_What is expected_
I'd like an exact copy of every line from the start of the entries below through the line containing "Organism: Miniopterus natalensis", please.

Stored data
Pathway: Folate biosynthesis - Miniopterus natalensis (Natal long-fingered bat)
KEGG pathway mna00790
Organism: Miniopterus natalensis (Natal long-fingered bat) (Eukaryotes > Animals > Mammals > Chiroptera)
Class: Metabolism > Metabolism of cofactors and vitamins

[Tetrahydrobiopterin biosynthesis, GTP => BH4 (module M00842, complete in this genome)]
(1) GTP => Formamidopyrimidine nucleoside triphosphate. GTP + H2O <=> Formamidopyrimidine nucleoside triphosphate (R00428, EC 3.5.4.16). Catalysed by GTP cyclohydrolase IA: GCH1 (107525884).
(2) Formamidopyrimidine nucleoside triphosphate => 2,5-Diaminopyrimidine nucleoside triphosphate. Formamidopyrimidine nucleoside triphosphate + H2O <=> 2,5-Diaminopyrimidine nucleoside triphosphate + Formate (R05046, EC 3.5.4.16). Catalysed by GTP cyclohydrolase IA: GCH1.
(3) 2,5-Diaminopyrimidine nucleoside triphosphate <=> 2,5-Diamino-6-(5'-triphosphoryl-3',4'-trihydroxy-2'-oxopentyl)-amino-4-oxopyrimidine (R05048, EC 3.5.4.16). Catalysed by GTP cyclohydrolase IA: GCH1.
(4) 2,5-Diamino-6-(5'-triphosphoryl-3',4'-trihydroxy-2'-oxopentyl)-amino-4-oxopyrimidine => 7,8-Dihydroneopterin 3'-triphosphate. 7,8-Dihydroneopterin 3'-triphosphate + H2O <=> 2,5-Diamino-6-(5'-triphosphoryl-3',4'-trihydroxy-2'-oxopentyl)-amino-4-oxopyrimidine (R04639, EC 3.5.4.16). Catalysed by GTP cyclohydrolase IA: GCH1.
(5) 7,8-Dihydroneopterin 3'-triphosphate => 6-Pyruvoyltetrahydropterin. 7,8-Dihydroneopterin 3'-triphosphate <=> 6-Pyruvoyltetrahydropterin + Triphosphate (R04286, EC 4.2.3.12). Catalysed by 6-pyruvoyltetrahydropterin/6-carboxytetrahydropterin synthase: PTS (107531316).
(6) 6-Pyruvoyltetrahydropterin => Tetrahydrobiopterin. Tetrahydrobiopterin + 2 NADP+ <=> 6-Pyruvoyltetrahydropterin + 2 NADPH + 2 H+ (R08208, EC 1.1.1.153). Catalysed by sepiapterin reductase: SPR (107529231).

[Molybdenum cofactor biosynthesis, GTP => molybdenum cofactor (module M00880, complete in this genome)]
(1) GTP => (8S)-3',8-Cyclo-7,8-dihydroguanosine 5'-triphosphate. GTP + S-Adenosyl-L-methionine + Reduced acceptor <=> (8S)-3',8-Cyclo-7,8-dihydroguanosine 5'-triphosphate + 5'-Deoxyadenosine + L-Methionine + Acceptor (R09394, EC 4.1.99.22). Catalysed by GTP 3',8-cyclase / cyclic pyranopterin monophosphate synthase: MOCS1 (107545554).
(2) (8S)-3',8-Cyclo-7,8-dihydroguanosine 5'-triphosphate => Precursor Z. (8S)-3',8-Cyclo-7,8-dihydroguanosine 5'-triphosphate + H2O <=> Precursor Z + Diphosphate (R11372, EC 4.6.1.17). Catalysed by GTP 3',8-cyclase / cyclic pyranopterin monophosphate synthase: MOCS1.
(3) Precursor Z => Molybdopterin. Precursor Z + 2 Thiocarboxy-[sulfur-carrier protein] <=> Molybdopterin + 2 Sulfur-carrier protein (R09395, EC 2.8.1.12). Catalysed by molybdopterin synthase catalytic subunit: MOCS2 (107527141).
(4) Molybdopterin => Adenylated molybdopterin. ATP + Molybdopterin <=> Diphosphate + Adenylated molybdopterin (R09726, EC 2.7.7.75). Catalysed by gephyrin: GPHN (107545669).
(5) Adenylated molybdopterin => Molybdoenzyme molybdenum cofactor. Adenylated molybdopterin + Molybdate <=> Molybdoenzyme molybdenum cofactor + AMP + H2O (R09735, EC 2.10.1.1). Catalysed by gephyrin: GPHN.

[Tetrahydrofolate biosynthesis, GTP => THF (module M00126, partly present)]
(1) GTP => Formamidopyrimidine nucleoside triphosphate. Reaction R00428 (GCH1), as in step 1 of module M00842.
(2) Formamidopyrimidine nucleoside triphosphate => 2,5-Diaminopyrimidine nucleoside triphosphate. Reaction R05046 (GCH1), as in step 2 of module M00842.
(3) 2,5-Diaminopyrimidine nucleoside triphosphate => 2,5-Diamino-6-(5'-triphosphoryl-3',4'-trihydroxy-2'-oxopentyl)-amino-4-oxopyrimidine. Reaction R05048 (GCH1), as in step 3 of module M00842.
(4) 2,5-Diamino-6-(5'-triphosphoryl-3',4'-trihydroxy-2'-oxopentyl)-amino-4-oxopyrimidine => 7,8-Dihydroneopterin 3'-triphosphate. Reaction R04639 (GCH1), as in step 4 of module M00842.
(5) 7,8-Dihydroneopterin 3'-triphosphate => Dihydroneopterin phosphate. Reaction R04638. No gene of this genome is placed on this step.
(6) Dihydroneopterin phosphate => 7,8-Dihydroneopterin. Reaction R04621. No gene of this genome is placed on this step.
- Alternative to steps 5-6: 7,8-Dihydroneopterin 3'-triphosphate => 7,8-Dihydroneopterin. 7,8-Dihydroneopterin 3'-triphosphate + 3 H2O <=> 7,8-Dihydroneopterin + 3 Orthophosphate (R04620, EC 3.1.3.1). Catalysed by alkaline phosphatase: ALPI (107530722), ALPL (107538351).
(7) 7,8-Dihydroneopterin => 6-(Hydroxymethyl)-7,8-dihydropterin. Reaction R03504. No gene of this genome is placed on this step.
(8) 6-(Hydroxymethyl)-7,8-dihydropterin => 6-Hydroxymethyl-7,8-dihydropterin diphosphate. Reaction R03503. No gene of this genome is placed on this step.
(9) From the product of step 7: 6-(Hydroxymethyl)-7,8-dihydropterin => Dihydropteroate. Reaction R03066. No gene of this genome is placed on this step.
(10) From the product of step 8: 6-Hydroxymethyl-7,8-dihydropterin diphosphate => Dihydropteroate. Reaction R03067. No gene of this genome is placed on this step.
(11) Dihydropteroate => Dihydrofolate. ATP + Dihydropteroate + L-Glutamate <=> ADP + Orthophosphate + Dihydrofolate (R02237, EC 6.3.2.17). Catalysed by folylpolyglutamate synthase: FPGS (107535517).
(12) Dihydrofolate <=> Tetrahydrofolate. Tetrahydrofolate + NAD+ <=> Dihydrofolate + NADH + H+ (R00936, EC 1.5.1.3). Catalysed by dihydrofolate reductase: DHFR (107535063), 107543707. Alternatively: Tetrahydrofolate + NADP+ <=> Dihydrofolate + NADPH + H+ (R00939, EC 1.5.1.3). Catalysed by dihydrofolate reductase: DHFR, 107543707.

[Further reactions]
- 7,8-Dihydroneopterin 3'-triphosphate => 6-Carboxy-5,6,7,8-tetrahydropterin. 7,8-Dihydroneopterin 3'-triphosphate + H2O <=> 6-Carboxy-5,6,7,8-tetrahydropterin + Acetaldehyde + Triphosphate (R09959, EC 4.1.2.50). Catalysed by 6-pyruvoyltetrahydropterin/6-carboxytetrahydropterin synthase: PTS.
- Dihydrofolate <=> Folate. Dihydrofolate + NAD+ <=> Folate + NADH + H+ (R02235, EC 1.5.1.3). Catalysed by dihydrofolate reductase: DHFR, 107543707.
- Folate => Tetrahydrofolate. Tetrahydrofolate + 2 NAD+ <=> Folate + 2 NADH + 2 H+ (R00937, EC 1.5.1.3). Catalysed by dihydrofolate reductase: DHFR, 107543707.
- Tetrahydrofolate <=> THF-L-glutamate. ATP + Tetrahydrofolate + L-Glutamate <=> ADP + Orthophosphate + THF-L-glutamate (R00942, EC 6.3.2.17). Catalysed by folylpolyglutamate synthase: FPGS.
- Folate => Tetrahydrofolate. Tetrahydrofolate + 2 NADP+ <=> Folate + 2 NADPH + 2 H+ (R00940, EC 1.5.1.3). Catalysed by dihydrofolate reductase: DHFR, 107543707.
- Dihydrofolate <=> Folate. Dihydrofolate + NADP+ <=> Folate + NADPH + H+ (R02236, EC 1.5.1.3). Catalysed by dihydrofolate reductase: DHFR, 107543707.
- 6-Pyruvoyltetrahydropterin => 6-Lactoyl-5,6,7,8-tetrahydropterin. 6-Lactoyl-5,6,7,8-tetrahydropterin + NADP+ <=> 6-Pyruvoyltetrahydropterin + NADPH + H+ (R04285, EC 1.1.1.184, 1.1.1.21). Catalysed by aldehyde reductase: AKR1B1 (107544356), AKR1B10 (107544458); carbonyl reductase 1: 107533500.
- 6-Lactoyl-5,6,7,8-tetrahydropterin => Tetrahydrobiopterin. Tetrahydrobiopterin + NADP+ <=> 6-Lactoyl-5,6,7,8-tetrahydropterin + NADPH + H+ (R01813, EC 1.1.1.153). Catalysed by sepiapterin reductase: SPR.
- Tetrahydrobiopterin => 4a-Hydroxytetrahydrobiopterin. L-Phenylalanine + Tetrahydrobiopterin + Oxygen <=> L-Tyrosine + 4a-Hydroxytetrahydrobiopterin (R07211, EC 1.14.16.1). Catalysed by phenylalanine-4-hydroxylase: PAH (107545112).
- 4a-Hydroxytetrahydrobiopterin => Dihydrobiopterin. 4a-Hydroxytetrahydrobiopterin <=> Dihydrobiopterin + H2O (R04734, EC 4.2.1.96). Catalysed by 4a-hydroxytetrahydrobiopterin dehydratase: PCBD2 (107525381), PCBD1 (107543944).
- Dihydrobiopterin <=> Tetrahydrobiopterin. Dihydrobiopterin + NADH + H+ <=> Tetrahydrobiopterin + NAD+ (R01793, EC 1.5.1.34). Catalysed by dihydropteridine reductase: QDPR (107527118).
- Tetrahydrobiopterin => 4a-Hydroxytetrahydrobiopterin. L-Tyrosine + Tetrahydrobiopterin + Oxygen <=> 3,4-Dihydroxy-L-phenylalanine + 4a-Hydroxytetrahydrobiopterin (R07212, EC 1.14.16.2). Catalysed by tyrosine 3-monooxygenase: TH (107539915).
- Tetrahydrobiopterin => 4a-Hydroxytetrahydrobiopterin. L-Tryptophan + Tetrahydrobiopterin + Oxygen <=> 5-Hydroxy-L-tryptophan + 4a-Hydroxytetrahydrobiopterin (R07213, EC 1.14.16.4). Catalysed by tryptophan 5-monooxygenase: TPH2 (107526733), TPH1 (107546725).
- Dihydrobiopterin <=> Tetrahydrobiopterin. Dihydrobiopterin + NADPH + H+ <=> Tetrahydrobiopterin + NADP+ (R01794, EC 1.5.1.34). Catalysed by dihydropteridine reductase: QDPR.
- 7,8-Dihydrobiopterin => Tetrahydrobiopterin. Tetrahydrobiopterin + NADP+ <=> 7,8-Dihydrobiopterin + NADPH + H+ (R11765, EC 1.5.1.3). Catalysed by dihydrofolate reductase: DHFR, 107543707.
- Sepiapterin => 7,8-Dihydrobiopterin. 7,8-Dihydrobiopterin + NADP+ <=> Sepiapterin + NADPH + H+ (R02975, EC 1.1.1.153, 1.1.1.184). Catalysed by sepiapterin reductase: SPR; carbonyl reductase 1: 107533500.
- 6-Pyruvoyltetrahydropterin => 6-(1'-Hydroxy-2'-oxopropyl)-tetrahydropterin. 6-(1'-Hydroxy-2'-oxopropyl)-tetrahydropterin + NADP+ <=> 6-Pyruvoyltetrahydropterin + NADPH + H+ (R11763, EC 1.1.1.153, 1.1.1.213). Catalysed by sepiapterin reductase: SPR; aldo-keto reductase family 1 member C3: 107542430, 107542432.
- 6-(1'-Hydroxy-2'-oxopropyl)-tetrahydropterin => Tetrahydrobiopterin. Tetrahydrobiopterin + NADP+ <=> 6-(1'-Hydroxy-2'-oxopropyl)-tetrahydropterin + NADPH + H+ (R11764, EC 1.1.1.21). Catalysed by aldehyde reductase: AKR1B1, AKR1B10.
- Molybdoenzyme molybdenum cofactor => Thio-molybdenum cofactor. Molybdoenzyme molybdenum cofactor + L-Cysteine + Reduced acceptor + H+ <=> Thio-molybdenum cofactor + L-Alanine + H2O + Acceptor (R11583, EC 2.8.1.9). Catalysed by molybdenum cofactor sulfurtransferase: MOCOS (107524197).
- THF-polyglutamate <=> THF-polyglutamate. ATP + THF-polyglutamate(n) + L-Glutamate <=> ADP + Orthophosphate + THF-polyglutamate(n+1) (R04241, EC 6.3.2.17). Catalysed by folylpolyglutamate synthase: FPGS.
- THF-polyglutamate => Tetrahydrofolate. THF-polyglutamate + (n-1) H2O <=> Tetrahydrofolate + (n-1) L-Glutamate (R04242, EC 3.4.19.9). Catalysed by gamma-glutamyl hydrolase: GGH (107526439).

[Modules complete in this genome]
- Tetrahydrobiopterin biosynthesis, GTP => BH4 (M00842)
- Molybdenum cofactor biosynthesis, GTP => molybdenum cofactor (M00880)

_Response_
Pathway: Folate biosynthesis - Miniopterus natalensis (Natal long-fingered bat)
KEGG pathway mna00790
Organism: Miniopterus natalensis (Natal long-fingered bat) (Eukaryotes > Animals > Mammals > Chiroptera)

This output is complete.